Соглашение с дьяволом. Германо-российские взаимоотношения от Первой до Второй мировой войны | страница 36



Социалистическая революция в России — если она вообще была возможна, что до последнего момента оспаривало большинство ведущих большевиков — могла таким образом быть лишь чем-то вроде задела, предварительного удара. Если за ней как можно скорее не последует мировая революция, то продержаться долго она не сможет — в этом все тогда были убеждены. А мировая революция для большевиков 1917–1918 гг. означала на практике прежде всегда лишь одно: германскую революцию.

В 1917 году все это было пока еще теорией. В 1918 году с каждым месяцем все более и более это становилось трудной проблемой практики, которая угрожала решить вопрос жизни и смерти русской революции. Чем жестче Германия кайзера нажимала на своих нелюбимых русско-большевистских протеже (или «инструмент») и притесняла их, тем более безотлагательно, отчаяннее ожидали они того, что в конце концов придет немецкая революция и освободит их; что в конце концов Германия кайзера превратится в Германию Либкнехта, и неестественное, наполненное ненавистью, почти смертельное партнерство превратится в естественное и братское. То, что при этом Германия — социалистическая Германия — станет более сильным и задающим тон партнером, считалось само собой разумеющимся, и тогда в Москве еще были охотно готовы найти себя в таком положении.

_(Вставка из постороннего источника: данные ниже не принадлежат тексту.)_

Genes (735): FASTKD5, APEX2, TOR2A, TMEM182, MTHFR, RFC2, RNF14, BATF, NHLH1, AMIGO2, TMEM229B, ZNF559, LURAP1L, NAV2, PPEF2, CYTIP, GEMIN7, TBC1D25, GCDH, DSCAML1, TMCC2, SEMA5B, ITM2A, CDA, CASP7, KLF11, TYMS, CALHM5, TM4SF19, CRTC2, TINCR, EPB41, PINLYP, FRS3, SCML1, DAPK1, RTP4, SIGLEC1, CCND3, BLNK, ZUP1, LIPA, CYP46A1, SPRY3, INSRR, JUP, TSPAN18, ZMYND15, STX11, THEMIS, SENP7, CDCA4, THSD4, MAD2L1BP, GABRR2, POMP, ADAMTS14, GGT5, QRSL1, CERS4, GBP5, LCP2, APOO, MAP6, ZNF195, PRICKLE4, RCSD1, SLC60A2, PITPNC1, H2AC13, TBL1X, NADSYN1, RENBP, SMG8, CD248, TYW1, ATP13A3, ACP6, CCR1, ECSCR, FCGR2B, GPR4, FBXO39, TNRC18, G6PC3, RASL10A, POLR3K, NR3C2, CFAP418, AIRIM, CDK8, SPART, ATMIN, FBXO21, RGS4, SOX7, DUSP6, SYNGR1, MILR1, PTPN5, TSPAN7, NEK8, TPSB2, UGGT1, KCNJ15, GPR162, PPFIA2, CTTNBP2NL, STAB1, NPTXR, COMMD2, INPP5A, GALNT14, DOCK8, P2RX7, NEURL4, FBXL2, TPPP, CACNA2D4, PPM1H, NLRC5, PLA2G2A, ROBO4, CFHR3, INO80C, MFSD8, RCVRN, OPHN1, PECR, AGTPBP1, ARRB1, AIFM2, RAMP2, NR2F1, KIF24, PDGFB, RFTN1, BIVM, CXCR4, RAB22A, NCF4, FCHO1, CDADC1, HEYL, ZNF823, KLF12, CEP250, FN3K, REEP1, ECE1, CHST2, SH2D2A, SLC7A9, SRD5A1, PDE9A, DMTN, SLC45A4, CRYL1, R3HDM2, ZNF407, TAF6L, GLMP, PXMP4, TIGD4, SEMA4F, PSMB3, FBXO41, TARS3, CD300A, TMEM185A, SPG7, ZNF469, FIBCD1, ZNF18, TAF5, KLHL2, ITGA2, BTN2A1, EBF3, SERPINB1, ZNF530, NUDT8, ADO, TMEM106A, LEF1, EBLN2, APLP1, PLAC9, SRSF4, CD80, ASB8, NOD1, GSDMD, CRMP1, BAIAP2L2, AKIRIN1, SPAG17, CES3, CPD, ITSN2, SMARCD1, DAZAP2, VCP, KLHL8, GASK1A, PIP4K2A, TREX2, TVP23A, RAPSN, RAD9A, ZNF219, TICAM1, RAB8A, IMPDH2, KLRK1, VASH2, CCDC180, LRP12, AIFM3, NDOR1, AREG, ABCD1, TMEM200B, SOWAHC, DISP1, POGLUT2, SLC7A10, SCN4B, GPR161, JPH2, IAH1, FREM1, CCDC102B, PRXL2A, B4GALNT1, SULT1A1, ENTPD1, AAGAB, HK2, ADGRB1, YARS2, PSMC1, F2R, MMP19, PRG2, ZNF84, VEZT, KCNC3, VPS16, IFITM1, PLPP2, SLC2A11, HSD17B11, PDCD2, PXK, CYGB, FHDC1, TSHR, MX1, ENO3, SNAI1, TFE3, NRARP, PLEK2, PIP4P1, OBSCN, TMEM88, SGCA, KDR, ADSS2, MNT, THSD1, SMAD9, FBXL14, MAP4K2, CBARP, CTRL, OAS1, GPR137B, GYG2, SCAI, TNFRSF10A, CLEC7A, IGSF3, PCDHGA5, DOC2B, EN1, PYCARD, LMCD1, CLEC2D, DCAF10, HDAC7, MTG2, TBXAS1, ESAM, ADAMTS1, SPRED3, STC1, PCDHGA6, CLDN1, FRRS1, CYP2C8, TMEM54, NOC2L, P2RX6, CSF1R, DCP1B, PLCB1, AP5Z1, ZNF584, GAK, RNF44, POC1B, APOE, TRUB2, DTWD1, GJA4, SNX24, STIM2, ATP8A1, TEDC2, UXS1, OPLAH, ADRA2A, APOBEC3G, MED20, MLYCD, FGD4, VPS37D, ADORA2A, CBL, RWDD3, OPA3, CLIP4, FANCL, SREK1IP1, CDK3, NOS1AP, RCHY1, MED10, ADRA1B, SLC25A27, B9D2, GCFC2, CFAP69, ARHGEF26, ECT2, PLCB2, PBK, FAM110A, NDUFA8, PRKCD, FUOM, KIF18B, DENND4B, LSR, CKLF, MFNG, TOR4A, DUSP4, NBEA, RNASE1, SCML4, ZNF516, ABCC9, MMS22L, RDH16, ZNF784, LRRD1, PCDHGA8, SLC35A3, CATSPER3, EDN1, TMC4, LST1, BNIP1, ZNF613, JADE3, TRIP4, CCL2, CBFA2T3, SIMC1, CD40, TMEM14C, TAF3, CACNA1C, NFATC2IP, CHD1, ACTR3B, EXTL3, TACR1, PITX1, LGALS9C, HOXC11, SELENOP, GJD3, DHRS1, NUDT12, RNPEPL1, KIF21B, MORN1, DNAH1, NLK, POU2F1, HES5, LAMB3, ABCF1, TUBGCP5, SLC9B2, PRPH, PRMT2IP, IGFBP4, PGS1, EIF4EBP3, BDNF, NAA25, EXOSC4, SGCE, CCDC61, PEPD, MAP6D1, FTSJ3, RICTOR, HERC6, STAC2, RCBTB1, COPS8, DACT1, ST7, METTL9, EXOC3L4, BLOC1S3, MGMT, MPPED2, AHRR, PDE7A, ADAMTS18, KBTBD11, DNASE1L3, ERG, LAT2, PCSK9, MMAA, MXRA5, PIGZ, MBNL3, C11orf96, GUCY1A1, NLGN4X, RBPMS2, DOK2, CDKN2C, EAF2, BTD, LMNTD2, TNFSF10, PIGA, LGI4, AARS2, LRRC4, CFAP157, LRRC75A, IFI44L, BTNL9, CNKSR1, CIITA, CAPNS2, ASRGL1, TNFAIP3, SPIB, TCN2, SCAMP5, PRR16, TRPC3, ADAMTS4, NUDT16L1, SS18L1, ZNF184, ZRANB3, FOXP2, TFCP2L1, FLACC1, SIPA1L3, DDX18, GPR158, YIPF1, ALDH1A3, HDX, VAX2, ANKRD53, DHX34, FZD5, ELANE, NMNAT1, CCL4, PDE2A, HOXA4, AKAP12, IFIH1, TRAPPC6B, HMCN2, MARCHF9, TSPAN6, RNF40, FBXL22, TRAPPC1, LRIF1, SUMO4, GPC6, SAMD4B, STRA6, PRRT3, ZNF286A, IGSF10, SACK1H, PLEKHB2, POLR1G, KCNMB4, AIMP2, PERM1, CCZ1, RP1, RER1, SUDS3, EPHX1, SH3RF3, CX3CL1, CYYR1, HDHD3, HCK, HLA-DPB1, KRT27, OSTM1, RGS1, DDB2, FILIP1, PRDM16, TINAGL1, ITGAM, LAMB1, PSD4, CUBN, ANO2, GDAP2, HSPA14, HOXD3, NAXE, KCNK17, CPNE5, MOSMO, RAB3A, PRR5, COASY, MYRF, ACSM5, GNAO1, CISH, SIRPA, FOXF2, SNAPC3, REC8, GPM6B, PHC2, RALGDS, POP7, C14orf180, CDON, NLRP3, ATP6V1A, CYB5R4, SPTBN4, ARSJ, GIMAP1, CLDN23, TGFBRAP1, AASDHPPT, ROR2, PDE10A, TNFSF12, ASGR2, CPT1C, LDB3, ZNF850, PIK3R5, DOHH, DCLRE1B, ZNF3, SESN3, NUDCD3, CLCN6, FXYD7, FAM222B, MYOM1, ADCK2, THSD7A, SEMA4A, SFT2D3, GABRE, SEPHS1, IQCN, KIF7, PRKCH, TRIB3, MSL3, PWP2, TENM3, METAP1, SPATA7, HOXA5, AGT, KLHL42, CCDC142, EVA1C, ADAM15, IL17RE, LRSAM1, UCP2, GOT2, TRAF2, WASF1, MAK, CDPF1, PEX39, ASXL2, SLC12A5, RAB3IL1, ACSL4, JADE2, GLB1, IFI30, LIMCH1, BATF3, MAB21L2, TOMM40, NAGPA, MEX3B, OLFML1, RARRES2, SLC25A11, C14orf93, TMTC4, MFAP4, CEP78, EYA1, TARBP2, UNK, SULT1A2, BTN3A1, FMO3, NALF1, OSR1, FAR2, KCTD18, ASH2L, ETV7, ATR, INPP5D, COL18A1, CCSER1, ZNF600, ARTN, C6orf132, ZMAT3, C1QB, CTPS1, EXOSC3, LBP, CABLES1, LIPE, MYO1G, RPP25, KLRC3, UQCC2, HOXA13, SARDH, PRRT1, CTSH, PON2, IFNGR2, ANAPC7, HLA-F, RAMP3, FSD1, DRICH1, BRAP, PARVB, GPX7, DOK4, EVX1, XRCC4, TMEM80, FAM110D, ZNF92, WNK3, SLC35E3, PODN, SMIM41, FAM171A1, TCAF1, INMT, ZNF697, SLC25A39, DYNLT1, CYSLTR2, USF1, RBM19, KCTD2, ASIC3, C6orf141, MTHFS, NFIA, FAM185A, SHANK1, ZNF185, KAZN, MAT2A, BMP5, ZNF646, SLC35A1, POM121C, NT5M, RIC8B, FZD2, ZNF579, GATA2, RAB15, P2RX1, SP4, SLA, WNT5A, STAU2, BYSL, WDR62, FKBPL, CLIP3
Column: jciinsight-9-176802-s150.xlsx-Table_S18-Table_S16_Human_spatial_cluster-associated_differentially-expressed_genes

Paper: PMC11343587 (part 1 of 2)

Когда большевики во время всего столь жуткого для них 1918 года, несмотря ни на что, снова и снова цеплялись за партнерство с Германией, то не только из необходимости — это тоже было, разумеется, — но и в страстном ожидании, что «Германия» все же недолго будет оставаться Германией кайзера, что в ней, напротив, заложена совсем другая, социалистическая Германия, что она вдруг — как в сказке дикий зверь, с которым ложатся в постель — превратится в прекрасного принца. Как же хорошо, что ты уже улеглась с ним в постель!

Большевики не только ждали — страстно надеясь, и, можно почти даже сказать, молясь — германской революции, они также делали, что могли, чтобы помочь вызвать её. Конечно же, многого они тогда сделать не могли. У них было полно других забот, чтобы удержаться на плаву; и у них не было Ленина, которого они могли бы заслать в Германию. Тем не менее русское посольство, которое со времени заключения Брест-Литовского мира снова было учреждено в Берлине, вопреки дипломатическим правилам использовало все свои ресурсы для поддержки немецких революционеров: оно завязывало связи, распространяло пропагандистские материалы, вероятно и деньги — разумеется, в гораздо меньших объемах, чем распространяла Германия в России — ведь большевики были бедны; и возможно даже некоторое количество оружия. Достоверно известно, что между берлинскими «революционными старшинами» — некоего рода нелегальным производственным советом, который на 11 ноября 1918 года планировал вооруженное восстание, и русским посольством в октябре была установлена связь. В последний момент, 5-го ноября, последнее кайзеровское правительство, от которого естественно не ускользнула эта в высшей степени неслыханная подрывная деятельность, по этой причине разорвало дипломатические отношения и выслало русских дипломатов. Поводом послужило следующее: ящик с русским дипломатическим багажом, содержавший листовки, умышленно «по недосмотру» был уронен на берлинском вокзале и развалился; сделано это было, чтобы уличить русских. Но вряд ли можно сказать, что эта дипломатическая-недипломатическая русская пропагандистская деятельность внесла большой вклад в дело свержения кайзера, которое произошло уже 9-го ноября совершенно не по программе и совершенно без участия революционных старшин.